Gene list: chromosome organization (GO:0051276)
Species: Danio rerio
Database: FishEnrichr library GO Biological Process GeneRIF Predicted zscore
Set type: genes predicted for the term from their co-expression with genes already linked to it

Genes (59):
atp1a2a, atp2a1, cad, cap2, cav3, cavin4b, cc2d2a, chd7, chrnd, col4a6, ctbp1, ctcf, ctnnb1, ctnnb2, dag1, dcaf7, dld, dtnba, duox, eomesa, ewsr1a, frem3, gas7a, gli1, gli2b,
grnb, hcfc1b, hoxb1a, hsp90aa1.2, igf2bp1, klf8, lama1, ldb3a, llgl1, mef2ca, meis3, mib1, mybpc2b, myf6, myh10, mylpfa, nes, ngs, pax3b, plcg1, ppfia1, prpf8, rad21a, rapsn, rbm24b,
sec23a, smad5, smarca4a, smyd1a, smyd1b, smyhc1, stac3, tnnt3a, vangl2
GO term: myosin VI binding
Species: Homo sapiens
Database: Gene Ontology annotations
Description: Binding to a class VI myosin. The myosin VI heavy chain has a single IQ motif in the neck and a tail region with a coiled coil domain followed by a unique globular domain, a unique insertion that enables myosin VI to move towards the pointed or minus end of actin filaments.
Identifier: GO:0070853
Parent terms: is a myosin binding
Child terms with annotated genes: myosin VI light chain binding (1)
Aspect: molecular function
Evidence codes: IDA direct assay; IPI physical interaction

Genes annotated directly (2):
- TOM1 (target of myb1 membrane trafficking protein): enables, IDA PMID:23023224; IDA PMID:31371777
- LMTK2 (lemur tail kinase 2): enables, IPI with MYH6 PMID:18029400; IPI with MYH6 PMID:18429820

Further genes annotated to more specific terms (1):
IQGAP3
Gene set: cas
Species: Homo sapiens
Database: Harmonizome dataset GeneRIF Biological Term Annotations
Set type: biological term
Association: gene-biological term associations from literature-supported statements describing functions of genes
Measurement: association by literature curation

Genes (22):
ABI1, ABL1, ANP32A, APAF1, BCAR1, CASR, CASS4, CDH1, CRP, CSE1L, FOXP2, HSPA4, IL17A, IL6, KPNA1, MANBA, MIR146A, MMP3, NEDD9, PTK2, SH2D3C, STAT5A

| What is expected |
Your output should start at the line containing "GO term: myosin VI binding" and stop at the last line of the material, copied exactly, with nothing else.

| Response |
GO term: myosin VI binding
Species: Homo sapiens
Database: Gene Ontology annotations
Description: Binding to a class VI myosin. The myosin VI heavy chain has a single IQ motif in the neck and a tail region with a coiled coil domain followed by a unique globular domain, a unique insertion that enables myosin VI to move towards the pointed or minus end of actin filaments.
Identifier: GO:0070853
Parent terms: is a myosin binding
Child terms with annotated genes: myosin VI light chain binding (1)
Aspect: molecular function
Evidence codes: IDA direct assay; IPI physical interaction

Genes annotated directly (2):
- TOM1 (target of myb1 membrane trafficking protein): enables, IDA PMID:23023224; IDA PMID:31371777
- LMTK2 (lemur tail kinase 2): enables, IPI with MYH6 PMID:18029400; IPI with MYH6 PMID:18429820

Further genes annotated to more specific terms (1):
IQGAP3
Gene set: cas
Species: Homo sapiens
Database: Harmonizome dataset GeneRIF Biological Term Annotations
Set type: biological term
Association: gene-biological term associations from literature-supported statements describing functions of genes
Measurement: association by literature curation

Genes (22):
ABI1, ABL1, ANP32A, APAF1, BCAR1, CASR, CASS4, CDH1, CRP, CSE1L, FOXP2, HSPA4, IL17A, IL6, KPNA1, MANBA, MIR146A, MMP3, NEDD9, PTK2, SH2D3C, STAT5A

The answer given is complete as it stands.